PROBLEM STATEMENT:
Report every line of the records that contains the word "Genes".

RECORDS TO USE:
Paper: PMC7484391
Source: Rummagene, which extracts columns of genes from supplementary tables. Genes are given as human symbols even where the study used another organism, and not in the table's order.

Column: v1.xml-Table_3-Symbol
Genes (17): CYP1B1 CYP2A13 AKR1B15 JPT1 AKR1C1 AKR1B10 MT1G GPX2 TXN DUOX2 PTPRH VPS37B PGD TMEM178A ALDH3A1 SLC23A1 DNAH5
Paper: PMC11912749
Gene lists read by software from the paper's tables and supplementary files (Rummagene). Names were converted to human gene symbols, whatever the organism studied; row order is not kept.

Column: research.0634.f1.pdf-1-Antibody
Genes (6): CD163, ALB, HMOX1, YAP1, PCNA, CYP3A4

RESPONSE:
Source: Rummagene, which extracts columns of genes from supplementary tables. Genes are given as human symbols even where the study used another organism, and not in the table's order.
Genes (17): CYP1B1 CYP2A13 AKR1B15 JPT1 AKR1C1 AKR1B10 MT1G GPX2 TXN DUOX2 PTPRH VPS37B PGD TMEM178A ALDH3A1 SLC23A1 DNAH5
Genes (6): CD163, ALB, HMOX1, YAP1, PCNA, CYP3A4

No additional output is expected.